## What you have to do:
Print the records below once again, exactly as they were given.

Records excerpted from a collection:
┌────────

A0A182NZL5 (Serine/threonine-protein phosphatase); A0A182P7E0 (Uncharacterized protein); A0A182PIG9 (Uncharacterized protein); A0A182PKA3 (ANK_REP_REGION domain-containing protein); A0A182PLN1 (Uncharacterized protein) -> Mixed, incl. Myosin phosphatase regulator activity, and Serine-threonine protein phosphatase, N-terminal
A0A182P9P4 (Uncharacterized protein); A0A182PGL2 (Uncharacterized protein); A0A182PQH1 (Uncharacterized protein); A0A182PR03 (Uncharacterized protein); A0A182PTK4 (Uncharacterized protein) -> Mixed, incl. Toll-like receptor signaling pathway, and Ion homeostasis
A0A182P4E0 (Uncharacterized protein); A0A182PGU0 (Uncharacterized protein); A0A182PH65 (Uncharacterized protein); A0A182PNT2 (Uncharacterized protein); A0A182PRA7 (Uncharacterized protein) -> Mixed, incl. Microvillus organization, and Histone exchange
A0A182P1W1 (DUF4739 domain-containing protein); A0A182P4S6 (DUF4773 domain-containing protein); A0A182P520 (Uncharacterized protein); A0A182P638 (Fork-head domain-containing protein); A0A182P7P0 (Uncharacterized protein); A0A182P7V0 (Uncharacterized protein); A0A182PDA6 (Uncharacterized protein); A0A182PED7 (C2H2-type domain-containing protein); A0A182PH18 (Uncharacterized protein); A0A182PIJ0 (Importin N-terminal domain-containing protein); A0A182PJG2 (Uncharacterized protein); A0A182PRQ2 (Uncharacterized protein); A0A182PTT6 (Lipase domain-containing protein) -> Mostly uncharacterized, incl. HEAT repeat, and Forkhead box protein N2-4-like
A0A182P1W1 (DUF4739 domain-containing protein); A0A182P4S6 (DUF4773 domain-containing protein); A0A182P520 (Uncharacterized protein); A0A182P638 (Fork-head domain-containing protein); A0A182P7V0 (Uncharacterized protein); A0A182PH18 (Uncharacterized protein); A0A182PRQ2 (Uncharacterized protein); A0A182PTT6 (Lipase domain-containing protein) -> Mixed, incl. Forkhead box protein N2-4-like, and Domain of unknown function DUF4773
A0A182P7P0 (Uncharacterized protein); A0A182PDA6 (Uncharacterized protein); A0A182PED7 (C2H2-type domain-containing protein); A0A182PIJ0 (Importin N-terminal domain-containing protein); A0A182PJG2 (Uncharacterized protein) -> Mixed, incl. HEAT repeat, and Regulation of nuclear cell cycle DNA replication
A0A182NZQ6 (RIC3 domain-containing protein); A0A182NZU3 (Uncharacterized protein); A0A182P2R7 (Uncharacterized protein); A0A182PRP5 (zf_ZIC domain-containing protein); A0A182PRP6 (Uncharacterized protein); A0A182PSE7 (Leucine rich immune protein (Coil-less)) -> Mixed, incl. Leucine Rich repeat, and Protein maturation by protein folding
A0A182P0D7 (Uncharacterized protein); A0A182P5E6 (Uncharacterized protein); A0A182PAH6 (Uncharacterized protein); A0A182PAM4 (CFAP91 domain-containing protein); A0A182PJI2 (Uncharacterized protein); A0A182PYI7 (C2H2-type domain-containing protein) -> Mixed, incl. GINS subunit, domain A, and Negative regulation of protein secretion
A0A182NZM6 (TYR_PHOSPHATASE_2 domain-containing protein); A0A182P0E8 (DNA-directed RNA polymerase subunit); A0A182P1V0 (Uncharacterized protein); A0A182P1V2 (DUF1736 domain-containing protein); A0A182P2W7 (Uncharacterized protein); A0A182P420 (DNA-directed RNA polymerase subunit beta); A0A182P4M9 (Protein kinase domain-containing protein); A0A182P4S4 (Uncharacterized protein); A0A182P5A2 (Polynucleotide 5'-triphosphatase); A0A182P5W0 (DNA-directed RNA polymerases I, II, and III subunit RPABC3); A0A182P673 (Uncharacterized protein); A0A182P6E7 (Uncharacterized protein); A0A182P6I8 (FACT complex subunit SSRP1); A0A182P905 (Transcription elongation factor spt6); A0A182P9J8 (Uncharacterized protein); A0A182PAK9 (RNA_pol_L_2 domain-containing protein); A0A182PAR3 (Uncharacterized protein); A0A182PD81 (Uncharacterized protein); A0A182PDJ1 (Uncharacterized protein); A0A182PDJ2 (Uncharacterized protein); A0A182PE67 (Uncharacterized protein); A0A182PF58 (Transcription elongation factor SPT5); A0A182PG79 (TFIIS N-terminal domain-containing protein); A0A182PGT3 (TPR_REGION domain-containing protein); A0A182PHD2 (RNA polymerase II subunit A C-terminal domain phosphatase); A0A182PHR7 (CYCLIN domain-containing protein); A0A182PIU2 (Uncharacterized protein); A0A182PLS4 (DNA-directed RNA polymerase subunit); A0A182PN07 (mRNA cap guanine-N7 methyltransferase); A0A182PNE3 (AHD domain-containing protein); A0A182PNH0 (Uncharacterized protein); A0A182PNY8 (Uncharacterized protein); A0A182PP02 (Protein kinase domain-containing protein); A0A182PRK8 (Plus3 domain-containing protein); A0A182PRL1 (EAF domain-containing protein); A0A182PSK6 (TFIIS N-terminal domain-containing protein); A0A182PT33 (TFIIS N-terminal domain-containing protein); A0A182PT47 (TFIIS N-terminal domain-containing protein); A0A182PTA1 (RPOLD domain-containing protein); A0A182PTX3 (DUF2236 domain-containing protein); A0A182PTZ8 (Transcription elongation factor 1 homolog); A0A182PVQ0 (Uncharacterized protein); A0A182PVV7 (Transcription elongation factor SPT4); A0A240PNH3 (Uncharacterized protein) -> Formation of RNA Pol II elongation complex, and mRNA capping
A0A182P0E8 (DNA-directed RNA polymerase subunit); A0A182P1V0 (Uncharacterized protein); A0A182P1V2 (DUF1736 domain-containing protein); A0A182P2W7 (Uncharacterized protein); A0A182P420 (DNA-directed RNA polymerase subunit beta); A0A182P4M9 (Protein kinase domain-containing protein); A0A182P4S4 (Uncharacterized protein); A0A182P5W0 (DNA-directed RNA polymerases I, II, and III subunit RPABC3); A0A182P673 (Uncharacterized protein); A0A182P6I8 (FACT complex subunit SSRP1); A0A182P905 (Transcription elongation factor spt6); A0A182P9J8 (Uncharacterized protein); A0A182PAK9 (RNA_pol_L_2 domain-containing protein); A0A182PD81 (Uncharacterized protein); A0A182PDJ1 (Uncharacterized protein); A0A182PDJ2 (Uncharacterized protein); A0A182PE67 (Uncharacterized protein); A0A182PF58 (Transcription elongation factor SPT5); A0A182PG79 (TFIIS N-terminal domain-containing protein); A0A182PGT3 (TPR_REGION domain-containing protein); A0A182PHD2 (RNA polymerase II subunit A C-terminal domain phosphatase); A0A182PHR7 (CYCLIN domain-containing protein); A0A182PIU2 (Uncharacterized protein); A0A182PLS4 (DNA-directed RNA polymerase subunit); A0A182PNE3 (AHD domain-containing protein); A0A182PNH0 (Uncharacterized protein); A0A182PNY8 (Uncharacterized protein); A0A182PP02 (Protein kinase domain-containing protein); A0A182PRK8 (Plus3 domain-containing protein); A0A182PRL1 (EAF domain-containing protein); A0A182PSK6 (TFIIS N-terminal domain-containing protein); A0A182PT33 (TFIIS N-terminal domain-containing protein); A0A182PT47 (TFIIS N-terminal domain-containing protein); A0A182PTA1 (RPOLD domain-containing protein); A0A182PTX3 (DUF2236 domain-containing protein); A0A182PTZ8 (Transcription elongation factor 1 homolog); A0A182PVQ0 (Uncharacterized protein); A0A182PVV7 (Transcription elongation factor SPT4); A0A240PNH3 (Uncharacterized protein) -> Formation of RNA Pol II elongation complex, and Transcription elongation from RNA polymerase II promoter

└────────

## Answer to this problem:
A0A182NZL5 (Serine/threonine-protein phosphatase); A0A182P7E0 (Uncharacterized protein); A0A182PIG9 (Uncharacterized protein); A0A182PKA3 (ANK_REP_REGION domain-containing protein); A0A182PLN1 (Uncharacterized protein) -> Mixed, incl. Myosin phosphatase regulator activity, and Serine-threonine protein phosphatase, N-terminal
A0A182P9P4 (Uncharacterized protein); A0A182PGL2 (Uncharacterized protein); A0A182PQH1 (Uncharacterized protein); A0A182PR03 (Uncharacterized protein); A0A182PTK4 (Uncharacterized protein) -> Mixed, incl. Toll-like receptor signaling pathway, and Ion homeostasis
A0A182P4E0 (Uncharacterized protein); A0A182PGU0 (Uncharacterized protein); A0A182PH65 (Uncharacterized protein); A0A182PNT2 (Uncharacterized protein); A0A182PRA7 (Uncharacterized protein) -> Mixed, incl. Microvillus organization, and Histone exchange
A0A182P1W1 (DUF4739 domain-containing protein); A0A182P4S6 (DUF4773 domain-containing protein); A0A182P520 (Uncharacterized protein); A0A182P638 (Fork-head domain-containing protein); A0A182P7P0 (Uncharacterized protein); A0A182P7V0 (Uncharacterized protein); A0A182PDA6 (Uncharacterized protein); A0A182PED7 (C2H2-type domain-containing protein); A0A182PH18 (Uncharacterized protein); A0A182PIJ0 (Importin N-terminal domain-containing protein); A0A182PJG2 (Uncharacterized protein); A0A182PRQ2 (Uncharacterized protein); A0A182PTT6 (Lipase domain-containing protein) -> Mostly uncharacterized, incl. HEAT repeat, and Forkhead box protein N2-4-like
A0A182P1W1 (DUF4739 domain-containing protein); A0A182P4S6 (DUF4773 domain-containing protein); A0A182P520 (Uncharacterized protein); A0A182P638 (Fork-head domain-containing protein); A0A182P7V0 (Uncharacterized protein); A0A182PH18 (Uncharacterized protein); A0A182PRQ2 (Uncharacterized protein); A0A182PTT6 (Lipase domain-containing protein) -> Mixed, incl. Forkhead box protein N2-4-like, and Domain of unknown function DUF4773
A0A182P7P0 (Uncharacterized protein); A0A182PDA6 (Uncharacterized protein); A0A182PED7 (C2H2-type domain-containing protein); A0A182PIJ0 (Importin N-terminal domain-containing protein); A0A182PJG2 (Uncharacterized protein) -> Mixed, incl. HEAT repeat, and Regulation of nuclear cell cycle DNA replication
A0A182NZQ6 (RIC3 domain-containing protein); A0A182NZU3 (Uncharacterized protein); A0A182P2R7 (Uncharacterized protein); A0A182PRP5 (zf_ZIC domain-containing protein); A0A182PRP6 (Uncharacterized protein); A0A182PSE7 (Leucine rich immune protein (Coil-less)) -> Mixed, incl. Leucine Rich repeat, and Protein maturation by protein folding
A0A182P0D7 (Uncharacterized protein); A0A182P5E6 (Uncharacterized protein); A0A182PAH6 (Uncharacterized protein); A0A182PAM4 (CFAP91 domain-containing protein); A0A182PJI2 (Uncharacterized protein); A0A182PYI7 (C2H2-type domain-containing protein) -> Mixed, incl. GINS subunit, domain A, and Negative regulation of protein secretion
A0A182NZM6 (TYR_PHOSPHATASE_2 domain-containing protein); A0A182P0E8 (DNA-directed RNA polymerase subunit); A0A182P1V0 (Uncharacterized protein); A0A182P1V2 (DUF1736 domain-containing protein); A0A182P2W7 (Uncharacterized protein); A0A182P420 (DNA-directed RNA polymerase subunit beta); A0A182P4M9 (Protein kinase domain-containing protein); A0A182P4S4 (Uncharacterized protein); A0A182P5A2 (Polynucleotide 5'-triphosphatase); A0A182P5W0 (DNA-directed RNA polymerases I, II, and III subunit RPABC3); A0A182P673 (Uncharacterized protein); A0A182P6E7 (Uncharacterized protein); A0A182P6I8 (FACT complex subunit SSRP1); A0A182P905 (Transcription elongation factor spt6); A0A182P9J8 (Uncharacterized protein); A0A182PAK9 (RNA_pol_L_2 domain-containing protein); A0A182PAR3 (Uncharacterized protein); A0A182PD81 (Uncharacterized protein); A0A182PDJ1 (Uncharacterized protein); A0A182PDJ2 (Uncharacterized protein); A0A182PE67 (Uncharacterized protein); A0A182PF58 (Transcription elongation factor SPT5); A0A182PG79 (TFIIS N-terminal domain-containing protein); A0A182PGT3 (TPR_REGION domain-containing protein); A0A182PHD2 (RNA polymerase II subunit A C-terminal domain phosphatase); A0A182PHR7 (CYCLIN domain-containing protein); A0A182PIU2 (Uncharacterized protein); A0A182PLS4 (DNA-directed RNA polymerase subunit); A0A182PN07 (mRNA cap guanine-N7 methyltransferase); A0A182PNE3 (AHD domain-containing protein); A0A182PNH0 (Uncharacterized protein); A0A182PNY8 (Uncharacterized protein); A0A182PP02 (Protein kinase domain-containing protein); A0A182PRK8 (Plus3 domain-containing protein); A0A182PRL1 (EAF domain-containing protein); A0A182PSK6 (TFIIS N-terminal domain-containing protein); A0A182PT33 (TFIIS N-terminal domain-containing protein); A0A182PT47 (TFIIS N-terminal domain-containing protein); A0A182PTA1 (RPOLD domain-containing protein); A0A182PTX3 (DUF2236 domain-containing protein); A0A182PTZ8 (Transcription elongation factor 1 homolog); A0A182PVQ0 (Uncharacterized protein); A0A182PVV7 (Transcription elongation factor SPT4); A0A240PNH3 (Uncharacterized protein) -> Formation of RNA Pol II elongation complex, and mRNA capping
A0A182P0E8 (DNA-directed RNA polymerase subunit); A0A182P1V0 (Uncharacterized protein); A0A182P1V2 (DUF1736 domain-containing protein); A0A182P2W7 (Uncharacterized protein); A0A182P420 (DNA-directed RNA polymerase subunit beta); A0A182P4M9 (Protein kinase domain-containing protein); A0A182P4S4 (Uncharacterized protein); A0A182P5W0 (DNA-directed RNA polymerases I, II, and III subunit RPABC3); A0A182P673 (Uncharacterized protein); A0A182P6I8 (FACT complex subunit SSRP1); A0A182P905 (Transcription elongation factor spt6); A0A182P9J8 (Uncharacterized protein); A0A182PAK9 (RNA_pol_L_2 domain-containing protein); A0A182PD81 (Uncharacterized protein); A0A182PDJ1 (Uncharacterized protein); A0A182PDJ2 (Uncharacterized protein); A0A182PE67 (Uncharacterized protein); A0A182PF58 (Transcription elongation factor SPT5); A0A182PG79 (TFIIS N-terminal domain-containing protein); A0A182PGT3 (TPR_REGION domain-containing protein); A0A182PHD2 (RNA polymerase II subunit A C-terminal domain phosphatase); A0A182PHR7 (CYCLIN domain-containing protein); A0A182PIU2 (Uncharacterized protein); A0A182PLS4 (DNA-directed RNA polymerase subunit); A0A182PNE3 (AHD domain-containing protein); A0A182PNH0 (Uncharacterized protein); A0A182PNY8 (Uncharacterized protein); A0A182PP02 (Protein kinase domain-containing protein); A0A182PRK8 (Plus3 domain-containing protein); A0A182PRL1 (EAF domain-containing protein); A0A182PSK6 (TFIIS N-terminal domain-containing protein); A0A182PT33 (TFIIS N-terminal domain-containing protein); A0A182PT47 (TFIIS N-terminal domain-containing protein); A0A182PTA1 (RPOLD domain-containing protein); A0A182PTX3 (DUF2236 domain-containing protein); A0A182PTZ8 (Transcription elongation factor 1 homolog); A0A182PVQ0 (Uncharacterized protein); A0A182PVV7 (Transcription elongation factor SPT4); A0A240PNH3 (Uncharacterized protein) -> Formation of RNA Pol II elongation complex, and Transcription elongation from RNA polymerase II promoter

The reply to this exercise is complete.